Originally Posted by Toodoped
Originally Posted by Turnbull
Dary Matara, who wrote a well-researched bio of Dillinger, makes no mention of The Outfit or anyone in it. Logically, Dillinger was much closer to the Old West tradition--a desperado--than to the modern Mob.and its gangster-as-businessman modus operandi. But, no mention doesn't necessarily mean no connection.


Thats right, although during those days the Outfit still had members and associates like Capezio or Maddox who loved the adrenaline of doing a bank robbery and also killed cops, besides being involved in numerous lucrative rackets, and on top of that they knew almost every shooter and bank robber from around the country. Take Fred Burke for example and the rest of the guys from the St Valentines massacre, or the guys from Detroit. Those guys werent racketeers but istead they were shooters, cop killers and bank robbers.

Fred (Killer) Burke was a stone bad guy, and yes, he really belonged more to the desperado era than to the Mafia tradition. Also, Capone's frequent golf partner.

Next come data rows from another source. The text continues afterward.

Terpenoid backbone biosynthesis - Mycobacterium tuberculosis variant bovis BCG Korea 1168P
KEGG pathway mbk00900
Organism: Mycobacterium tuberculosis variant bovis BCG Korea 1168P (Prokaryotes > Bacteria > Actinomycetota > Mycobacterium)
Class: Metabolism > Metabolism of terpenoids and polyketides

Terpenoids, also known as isoprenoids, are a large class of natural products consisting of isoprene (C5) units. There are two biosynthetic pathways, the mevalonate pathway and the non-mevalonate pathway or the MEP/DOXP pathway, for the terpenoid building blocks: isopentenyl diphosphate (IPP) and dimethylallyl diphosphate (DMAPP). The action of prenyltransferases then generates higher-order building blocks: geranyl diphosphate (GPP), farsenyl diphosphate (FPP), and geranylgeranyl diphosphate (GGPP), which are the precursors of monoterpenoids (C10), sesquiterpenoids (C15), and diterpenoids (C20), respectively. Condensation of these building blocks gives rise to the precursors of sterols (C30) and carotenoids (C40). The MEP/DOXP pathway is absent in higher animals and fungi, but in green plants the MEP/DOXP and mevalonate pathways co-exist in separate cellular compartments. The MEP/DOXP pathway, operating in the plastids, is responsible for the formation of essential oil monoterpenes and linalyl acetate, some sesquiterpenes, diterpenes, and carotenoids and phytol. The mevalonate pathway, operating in the cytosol, gives rise to triterpenes, sterols, and most sesquiterpenes.

C5 isoprenoid biosynthesis, non-mevalonate pathway (module M00096, complete in this genome):
1) D-Glyceraldehyde 3-phosphate + Pyruvate <=> 1-Deoxy-D-xylulose 5-phosphate. Pyruvate + D-Glyceraldehyde 3-phosphate <=> 1-Deoxy-D-xylulose 5-phosphate + CO2 (R05636, EC 2.2.1.7). Catalysed by 1-deoxy-D-xylulose-5-phosphate synthase: K60_027740, K60_035180.
2) 1-Deoxy-D-xylulose 5-phosphate => 2-C-Methyl-D-erythritol 4-phosphate. 2-C-Methyl-D-erythritol 4-phosphate + NADP+ <=> 1-Deoxy-D-xylulose 5-phosphate + NADPH + H+ (R05688, EC 1.1.1.267). Catalysed by 1-deoxy-D-xylulose-5-phosphate reductoisomerase: K60_029720.
3) 2-C-Methyl-D-erythritol 4-phosphate => 4-(Cytidine 5'-diphospho)-2-C-methyl-D-erythritol. 2-C-Methyl-D-erythritol 4-phosphate + CTP <=> 4-(Cytidine 5'-diphospho)-2-C-methyl-D-erythritol + Diphosphate (R05633, EC 2.7.7.60). Catalysed by 2-C-methyl-D-erythritol 4-phosphate cytidylyltransferase: K60_037210.
4) 4-(Cytidine 5'-diphospho)-2-C-methyl-D-erythritol => 2-Phospho-4-(cytidine 5'-diphospho)-2-C-methyl-D-erythritol. 4-(Cytidine 5'-diphospho)-2-C-methyl-D-erythritol + ATP <=> 2-Phospho-4-(cytidine 5'-diphospho)-2-C-methyl-D-erythritol + ADP (R05634, EC 2.7.1.148). Catalysed by 4-diphosphocytidyl-2-C-methyl-D-erythritol kinase: K60_010830.
5) 2-Phospho-4-(cytidine 5'-diphospho)-2-C-methyl-D-erythritol => 2-C-Methyl-D-erythritol 2,4-cyclodiphosphate. 2-Phospho-4-(cytidine 5'-diphospho)-2-C-methyl-D-erythritol <=> 2-C-Methyl-D-erythritol 2,4-cyclodiphosphate + CMP (R05637, EC 4.6.1.12). Catalysed by 2-C-methyl-D-erythritol 2,4-cyclodiphosphate synthase: K60_037200.
6) 2-C-Methyl-D-erythritol 2,4-cyclodiphosphate => 1-Hydroxy-2-methyl-2-butenyl 4-diphosphate. 2-C-Methyl-D-erythritol 2,4-cyclodiphosphate + 2 Reduced ferredoxin <=> 1-Hydroxy-2-methyl-2-butenyl 4-diphosphate + H2O + 2 Oxidized ferredoxin (R08689, EC 1.17.7.1). Catalysed by (E)-4-hydroxy-3-methylbut-2-enyl-diphosphate synthase: K60_029700. Alternatively: 1-Hydroxy-2-methyl-2-butenyl 4-diphosphate + H2O + Oxidized flavodoxin <=> 2-C-Methyl-D-erythritol 2,4-cyclodiphosphate + Reduced flavodoxin (R10859, EC 1.17.7.3). Catalysed by (E)-4-hydroxy-3-methylbut-2-enyl-diphosphate synthase: K60_029700.
7) 1-Hydroxy-2-methyl-2-butenyl 4-diphosphate => Isopentenyl diphosphate. 1-Hydroxy-2-methyl-2-butenyl 4-diphosphate + 2 Reduced ferredoxin + 2 H+ <=> Isopentenyl diphosphate + 2 Oxidized ferredoxin + H2O (R05884, EC 1.17.7.4). Catalysed by 4-hydroxy-3-methylbut-2-en-1-yl diphosphate reductase: K60_011950, K60_035190.
8) Isopentenyl diphosphate <=> Dimethylallyl diphosphate (R01123, EC 5.3.3.2). Catalysed by isopentenyl-diphosphate Delta-isomerase: K60_018340.

C10-C20 isoprenoid biosynthesis, bacteria (module M00364, complete in this genome):
1) Dimethylallyl diphosphate + Isopentenyl diphosphate => Geranyl diphosphate. Dimethylallyl diphosphate + Isopentenyl diphosphate <=> Diphosphate + Geranyl diphosphate (R01658, EC 2.5.1.1). Catalysed by geranylgeranyl diphosphate synthase, type I: K60_022540, K60_035200, K60_035360.
2) Geranyl diphosphate + Isopentenyl diphosphate => trans,trans-Farnesyl diphosphate. Geranyl diphosphate + Isopentenyl diphosphate <=> Diphosphate + trans,trans-Farnesyl diphosphate (R02003, EC 2.5.1.10). Catalysed by geranylgeranyl diphosphate synthase, type I: K60_022540, K60_035200, K60_035360.
3) trans,trans-Farnesyl diphosphate + Isopentenyl diphosphate => Geranylgeranyl diphosphate. trans,trans-Farnesyl diphosphate + Isopentenyl diphosphate <=> Diphosphate + Geranylgeranyl diphosphate (R02061, EC 2.5.1.29). Catalysed by geranylgeranyl diphosphate synthase, type I: K60_022540, K60_035200, K60_035360.

Further reactions:
- Acetyl-CoA <=> Acetoacetyl-CoA. 2 Acetyl-CoA <=> CoA + Acetoacetyl-CoA (R00238, EC 2.3.1.16, 2.3.1.9). Catalysed by acetyl-CoA C-acetyltransferase: K60_002650, K60_009170, K60_014220, K60_011540, K60_019540, K60_009770, K60_036580, K60_036840, K60_036940.
- Geranyl diphosphate + Isopentenyl diphosphate => 2-cis,6-trans-Farnesyl diphosphate. Geranyl diphosphate + Isopentenyl diphosphate <=> 2-cis,6-trans-Farnesyl diphosphate + Diphosphate (R08528, EC 2.5.1.68). Catalysed by short-chain Z-isoprenyl diphosphate synthase: K60_011660.
- 2-cis,6-trans-Farnesyl diphosphate => trans,octacis-Decaprenyl diphosphate. 2-cis,6-trans-Farnesyl diphosphate + 7 Isopentenyl diphosphate <=> trans,octacis-Decaprenyl diphosphate + 7 Diphosphate (R09244, EC 2.5.1.86). Catalysed by trans,polycis-decaprenyl diphosphate synthase: K60_024470.
- 1-Hydroxy-2-methyl-2-butenyl 4-diphosphate => Dimethylallyl diphosphate. Dimethylallyl diphosphate + 2 Oxidized ferredoxin + H2O <=> 1-Hydroxy-2-methyl-2-butenyl 4-diphosphate + 2 Reduced ferredoxin + 2 H+ (R08210, EC 1.17.7.4). Catalysed by 4-hydroxy-3-methylbut-2-en-1-yl diphosphate reductase: K60_011950, K60_035190.

Compounds on the map:
Pyruvate; Acetyl-CoA; D-Glyceraldehyde 3-phosphate; Isopentenyl diphosphate; Dimethylallyl diphosphate; Acetoacetyl-CoA; Geranyl diphosphate; Geranylgeranyl diphosphate; (S)-3-Hydroxy-3-methylglutaryl-CoA; (R)-Mevalonate; trans,trans-Farnesyl diphosphate; (R)-5-Phosphomevalonate; (2E,6E)-Farnesol; (R)-5-Diphosphomevalonate; all-trans-Hexaprenyl diphosphate; cis-1,4-Polyisoprene; 2-trans,6-trans-Farnesal; all-trans-Nonaprenyl diphosphate; all-trans-Octaprenyl diphosphate; all-trans-Heptaprenyl diphosphate; Protein C-terminal S-farnesyl-L-cysteine; di-trans,poly-cis-Undecaprenyl diphosphate; Protein C-terminal S-farnesyl-L-cysteine methyl ester; Phytyl diphosphate; ditrans,polycis-Polyprenyl diphosphate; Polyprenol; 2-C-Methyl-D-erythritol 4-phosphate; 4-(Cytidine 5'-diphospho)-2-C-methyl-D-erythritol; 2-Phospho-4-(cytidine 5'-diphospho)-2-C-methyl-D-erythritol; 1-Deoxy-D-xylulose 5-phosphate; 2-C-Methyl-D-erythritol 2,4-cyclodiphosphate; 1-Hydroxy-2-methyl-2-butenyl 4-diphosphate; Isoprene; 2-cis,6-trans-Farnesyl diphosphate; all-trans-Decaprenyl diphosphate; trans,octacis-Decaprenyl diphosphate; Farnesylcysteine; 2-cis,6-cis-Farnesyl diphosphate; tritrans,heptacis-Undecaprenyl diphosphate; trans,polycis-Polyprenyl diphosphate; S-Farnesyl protein; trans,trans-Farnesyl phosphate; Isopentenyl phosphate; (R)-Mevalonate 3-phosphate; (R)-Mevalonate 3,5-bisphosphate; trans-Anhydromevalonate 5-phosphate

Modules complete in this genome:
- C10-C20 isoprenoid biosynthesis, bacteria (M00364)
- C10-C20 isoprenoid biosynthesis, archaea (M00365)
- C5 isoprenoid biosynthesis, non-mevalonate pathway (M00096)

Related pathways:
- Glycolysis / Gluconeogenesis; Steroid biosynthesis; Ubiquinone and other terpenoid-quinone biosynthesis; Cysteine and methionine metabolism; Carotenoid biosynthesis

The Dillinger mythology also helped create an ever larger mythology: J. Edgar Hoover and the FBI:

In 1919, as President Woodrow Wilson slowly recovered from a paralyzing stroke, his Attorney General, A. Mitchell Palmer, launched raids against immigrants from Eastern Europe suspected of being "Bolsheviks." He put 24-year-old Hoover in charge. Thousands were arrested, hundreds deported, nearly all guilty of no crimes. This drew the ire of Sen. Thomas Walsh, a progressive Democrat from Montana. In 1933, President-Elect Franklin D. Roosevelt nominated Walsh as Attorney General. Walsh told friends he intended to fire Hoover. Walsh had married in Havana just before the inauguration. He dropped dead on a train taking him and his bride to Washington for his swearing-in (he died of "excess honeymooning," according to some tabloids). wink Hoover got a temporary pass from Homer Cummings, the new AG. Hoover made sure he stole credit for Dillinger's demise from Melvin Purvis--even hung Dillinger's death mask outside his office. He remained FBI chief until he died in 1972.